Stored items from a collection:
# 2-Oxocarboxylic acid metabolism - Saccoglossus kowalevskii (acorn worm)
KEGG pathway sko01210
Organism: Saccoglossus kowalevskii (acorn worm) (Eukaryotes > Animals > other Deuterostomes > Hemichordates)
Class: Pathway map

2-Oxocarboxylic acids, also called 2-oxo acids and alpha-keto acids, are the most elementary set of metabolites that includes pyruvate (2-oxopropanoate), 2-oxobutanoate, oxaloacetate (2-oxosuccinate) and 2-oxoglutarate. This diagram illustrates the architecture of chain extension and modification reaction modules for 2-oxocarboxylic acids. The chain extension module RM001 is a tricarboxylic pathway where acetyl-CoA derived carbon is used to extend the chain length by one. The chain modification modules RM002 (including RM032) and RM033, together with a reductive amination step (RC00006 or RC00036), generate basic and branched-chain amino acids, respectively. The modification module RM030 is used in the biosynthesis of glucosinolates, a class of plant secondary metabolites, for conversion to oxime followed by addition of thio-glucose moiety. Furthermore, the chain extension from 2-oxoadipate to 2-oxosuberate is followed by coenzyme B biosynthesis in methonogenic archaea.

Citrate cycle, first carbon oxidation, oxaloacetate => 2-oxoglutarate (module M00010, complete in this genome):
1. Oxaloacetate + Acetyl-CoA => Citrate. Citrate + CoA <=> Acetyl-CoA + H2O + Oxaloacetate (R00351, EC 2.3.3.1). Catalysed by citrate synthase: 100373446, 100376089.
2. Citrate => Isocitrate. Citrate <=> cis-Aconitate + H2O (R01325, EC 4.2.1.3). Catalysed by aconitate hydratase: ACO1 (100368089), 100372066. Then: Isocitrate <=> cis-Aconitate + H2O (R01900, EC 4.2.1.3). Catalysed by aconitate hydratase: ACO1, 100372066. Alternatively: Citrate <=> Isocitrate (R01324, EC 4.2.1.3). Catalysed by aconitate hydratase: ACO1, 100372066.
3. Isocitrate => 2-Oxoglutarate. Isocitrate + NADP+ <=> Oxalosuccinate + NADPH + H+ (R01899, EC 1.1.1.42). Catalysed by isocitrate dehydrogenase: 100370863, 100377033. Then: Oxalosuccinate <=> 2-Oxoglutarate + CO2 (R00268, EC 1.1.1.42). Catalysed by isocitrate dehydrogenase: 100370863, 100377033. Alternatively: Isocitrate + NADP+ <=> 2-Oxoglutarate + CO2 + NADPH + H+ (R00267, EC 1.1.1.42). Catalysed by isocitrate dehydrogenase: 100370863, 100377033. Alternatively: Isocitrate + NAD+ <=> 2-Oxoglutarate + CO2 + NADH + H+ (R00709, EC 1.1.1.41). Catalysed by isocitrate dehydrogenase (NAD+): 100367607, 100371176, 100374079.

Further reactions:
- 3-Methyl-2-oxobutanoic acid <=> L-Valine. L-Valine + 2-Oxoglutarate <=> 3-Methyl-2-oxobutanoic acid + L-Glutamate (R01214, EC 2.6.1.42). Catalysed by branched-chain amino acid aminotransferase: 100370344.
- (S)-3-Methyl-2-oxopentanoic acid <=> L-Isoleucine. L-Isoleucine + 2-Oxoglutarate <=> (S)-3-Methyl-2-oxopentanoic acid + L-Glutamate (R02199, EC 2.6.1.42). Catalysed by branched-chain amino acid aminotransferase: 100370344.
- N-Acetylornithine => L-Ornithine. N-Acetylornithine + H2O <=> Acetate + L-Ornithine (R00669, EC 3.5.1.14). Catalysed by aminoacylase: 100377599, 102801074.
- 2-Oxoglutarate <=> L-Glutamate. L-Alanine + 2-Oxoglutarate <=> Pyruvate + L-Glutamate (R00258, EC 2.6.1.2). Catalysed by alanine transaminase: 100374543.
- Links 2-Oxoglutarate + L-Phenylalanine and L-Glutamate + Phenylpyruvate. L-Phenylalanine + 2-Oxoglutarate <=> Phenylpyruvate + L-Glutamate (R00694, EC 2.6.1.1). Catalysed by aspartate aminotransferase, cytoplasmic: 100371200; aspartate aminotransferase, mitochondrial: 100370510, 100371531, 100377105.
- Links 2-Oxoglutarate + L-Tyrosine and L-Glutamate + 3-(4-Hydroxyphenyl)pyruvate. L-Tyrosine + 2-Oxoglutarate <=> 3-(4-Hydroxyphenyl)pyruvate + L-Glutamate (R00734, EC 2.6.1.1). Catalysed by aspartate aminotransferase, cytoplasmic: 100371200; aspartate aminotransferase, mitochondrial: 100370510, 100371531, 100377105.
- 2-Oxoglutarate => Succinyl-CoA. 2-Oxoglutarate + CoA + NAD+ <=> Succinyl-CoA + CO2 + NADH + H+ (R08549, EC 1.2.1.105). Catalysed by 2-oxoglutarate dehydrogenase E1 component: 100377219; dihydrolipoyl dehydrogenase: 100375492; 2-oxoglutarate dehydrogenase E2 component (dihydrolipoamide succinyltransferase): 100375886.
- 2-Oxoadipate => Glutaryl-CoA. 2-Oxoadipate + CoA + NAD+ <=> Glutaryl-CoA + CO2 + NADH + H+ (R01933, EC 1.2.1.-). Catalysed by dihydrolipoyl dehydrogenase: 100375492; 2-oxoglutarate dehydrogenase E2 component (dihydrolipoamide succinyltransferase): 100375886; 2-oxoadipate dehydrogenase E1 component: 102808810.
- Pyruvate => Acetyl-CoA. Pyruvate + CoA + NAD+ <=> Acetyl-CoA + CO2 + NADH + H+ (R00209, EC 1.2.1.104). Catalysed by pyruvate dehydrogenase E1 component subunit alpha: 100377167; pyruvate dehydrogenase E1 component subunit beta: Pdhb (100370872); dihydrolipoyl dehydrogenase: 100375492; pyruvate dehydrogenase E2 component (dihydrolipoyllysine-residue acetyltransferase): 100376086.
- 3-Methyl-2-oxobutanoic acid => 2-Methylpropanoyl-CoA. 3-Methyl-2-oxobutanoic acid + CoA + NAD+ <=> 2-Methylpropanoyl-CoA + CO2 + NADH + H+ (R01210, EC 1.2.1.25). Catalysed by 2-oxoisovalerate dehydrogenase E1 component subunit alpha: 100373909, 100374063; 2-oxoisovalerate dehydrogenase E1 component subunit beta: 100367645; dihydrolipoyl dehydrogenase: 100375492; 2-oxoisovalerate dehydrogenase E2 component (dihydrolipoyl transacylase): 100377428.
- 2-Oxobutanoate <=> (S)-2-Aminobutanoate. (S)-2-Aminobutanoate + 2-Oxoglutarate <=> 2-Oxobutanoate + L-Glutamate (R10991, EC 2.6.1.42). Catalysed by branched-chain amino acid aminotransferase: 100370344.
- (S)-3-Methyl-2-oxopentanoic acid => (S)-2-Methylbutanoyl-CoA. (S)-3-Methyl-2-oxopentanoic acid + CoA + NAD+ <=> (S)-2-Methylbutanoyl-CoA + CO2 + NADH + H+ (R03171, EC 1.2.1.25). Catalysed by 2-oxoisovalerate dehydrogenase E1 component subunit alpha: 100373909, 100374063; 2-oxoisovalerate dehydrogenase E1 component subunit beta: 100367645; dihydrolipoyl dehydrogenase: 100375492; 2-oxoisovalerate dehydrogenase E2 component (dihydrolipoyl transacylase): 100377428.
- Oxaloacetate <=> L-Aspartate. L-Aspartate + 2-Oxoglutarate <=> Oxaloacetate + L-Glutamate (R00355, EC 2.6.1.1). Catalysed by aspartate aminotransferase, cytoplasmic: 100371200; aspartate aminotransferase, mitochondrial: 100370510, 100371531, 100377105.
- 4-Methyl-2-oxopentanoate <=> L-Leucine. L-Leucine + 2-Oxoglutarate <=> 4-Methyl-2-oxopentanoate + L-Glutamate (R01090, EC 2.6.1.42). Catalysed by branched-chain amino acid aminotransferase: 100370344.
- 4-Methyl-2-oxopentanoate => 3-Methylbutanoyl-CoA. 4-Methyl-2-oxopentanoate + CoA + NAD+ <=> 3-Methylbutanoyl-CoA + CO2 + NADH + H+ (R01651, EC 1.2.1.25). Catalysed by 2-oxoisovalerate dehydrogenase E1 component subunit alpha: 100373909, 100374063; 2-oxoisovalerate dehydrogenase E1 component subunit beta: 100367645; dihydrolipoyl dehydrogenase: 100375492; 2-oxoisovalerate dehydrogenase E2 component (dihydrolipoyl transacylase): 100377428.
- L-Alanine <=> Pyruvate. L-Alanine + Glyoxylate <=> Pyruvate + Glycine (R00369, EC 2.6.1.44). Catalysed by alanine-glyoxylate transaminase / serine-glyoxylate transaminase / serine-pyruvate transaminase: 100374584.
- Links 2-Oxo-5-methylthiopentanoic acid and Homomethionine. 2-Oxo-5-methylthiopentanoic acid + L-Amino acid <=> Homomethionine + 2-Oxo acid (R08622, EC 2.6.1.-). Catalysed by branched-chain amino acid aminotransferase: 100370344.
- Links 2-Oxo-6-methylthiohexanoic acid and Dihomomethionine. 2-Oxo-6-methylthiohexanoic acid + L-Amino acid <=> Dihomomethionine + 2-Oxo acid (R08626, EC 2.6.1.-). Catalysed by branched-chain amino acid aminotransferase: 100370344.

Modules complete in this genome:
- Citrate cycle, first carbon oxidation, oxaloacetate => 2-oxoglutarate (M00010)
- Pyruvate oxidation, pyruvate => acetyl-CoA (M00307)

**What to do**
Your reply should be an exact copy of every line from the line with "- Links 2-Oxo-5-methylthiopentanoic" through the final line of the data, and nothing more.

**Solution below**
- Links 2-Oxo-5-methylthiopentanoic acid and Homomethionine. 2-Oxo-5-methylthiopentanoic acid + L-Amino acid <=> Homomethionine + 2-Oxo acid (R08622, EC 2.6.1.-). Catalysed by branched-chain amino acid aminotransferase: 100370344.
- Links 2-Oxo-6-methylthiohexanoic acid and Dihomomethionine. 2-Oxo-6-methylthiohexanoic acid + L-Amino acid <=> Dihomomethionine + 2-Oxo acid (R08626, EC 2.6.1.-). Catalysed by branched-chain amino acid aminotransferase: 100370344.

Modules complete in this genome:
- Citrate cycle, first carbon oxidation, oxaloacetate => 2-oxoglutarate (M00010)
- Pyruvate oxidation, pyruvate => acetyl-CoA (M00307)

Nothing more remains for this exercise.